(THE RECORDS)

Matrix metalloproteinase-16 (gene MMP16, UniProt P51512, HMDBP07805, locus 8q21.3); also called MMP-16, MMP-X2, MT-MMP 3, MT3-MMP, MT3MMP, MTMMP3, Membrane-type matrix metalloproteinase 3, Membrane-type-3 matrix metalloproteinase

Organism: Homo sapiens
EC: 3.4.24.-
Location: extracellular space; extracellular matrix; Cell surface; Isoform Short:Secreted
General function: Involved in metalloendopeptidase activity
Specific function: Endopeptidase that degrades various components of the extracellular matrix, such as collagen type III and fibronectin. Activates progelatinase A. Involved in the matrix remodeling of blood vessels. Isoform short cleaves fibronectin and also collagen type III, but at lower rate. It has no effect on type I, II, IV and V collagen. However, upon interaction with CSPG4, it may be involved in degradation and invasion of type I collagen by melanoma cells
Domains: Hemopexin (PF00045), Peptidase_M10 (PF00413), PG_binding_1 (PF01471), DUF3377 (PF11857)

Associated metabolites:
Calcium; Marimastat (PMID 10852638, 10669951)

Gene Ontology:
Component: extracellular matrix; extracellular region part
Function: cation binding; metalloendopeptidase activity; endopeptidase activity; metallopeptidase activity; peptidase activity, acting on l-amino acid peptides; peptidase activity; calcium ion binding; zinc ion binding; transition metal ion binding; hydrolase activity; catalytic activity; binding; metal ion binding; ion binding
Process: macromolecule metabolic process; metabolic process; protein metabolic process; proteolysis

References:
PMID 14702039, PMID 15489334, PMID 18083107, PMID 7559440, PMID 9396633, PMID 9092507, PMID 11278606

(End THE RECORDS)

● **BRIEF**: Precisely reproduce all the entries shown above.

● **ANSWER TO THIS TASK**:
Matrix metalloproteinase-16 (gene MMP16, UniProt P51512, HMDBP07805, locus 8q21.3); also called MMP-16, MMP-X2, MT-MMP 3, MT3-MMP, MT3MMP, MTMMP3, Membrane-type matrix metalloproteinase 3, Membrane-type-3 matrix metalloproteinase

Organism: Homo sapiens
EC: 3.4.24.-
Location: extracellular space; extracellular matrix; Cell surface; Isoform Short:Secreted
General function: Involved in metalloendopeptidase activity
Specific function: Endopeptidase that degrades various components of the extracellular matrix, such as collagen type III and fibronectin. Activates progelatinase A. Involved in the matrix remodeling of blood vessels. Isoform short cleaves fibronectin and also collagen type III, but at lower rate. It has no effect on type I, II, IV and V collagen. However, upon interaction with CSPG4, it may be involved in degradation and invasion of type I collagen by melanoma cells
Domains: Hemopexin (PF00045), Peptidase_M10 (PF00413), PG_binding_1 (PF01471), DUF3377 (PF11857)

Associated metabolites:
Calcium; Marimastat (PMID 10852638, 10669951)

Gene Ontology:
Component: extracellular matrix; extracellular region part
Function: cation binding; metalloendopeptidase activity; endopeptidase activity; metallopeptidase activity; peptidase activity, acting on l-amino acid peptides; peptidase activity; calcium ion binding; zinc ion binding; transition metal ion binding; hydrolase activity; catalytic activity; binding; metal ion binding; ion binding
Process: macromolecule metabolic process; metabolic process; protein metabolic process; proteolysis

References:
PMID 14702039, PMID 15489334, PMID 18083107, PMID 7559440, PMID 9396633, PMID 9092507, PMID 11278606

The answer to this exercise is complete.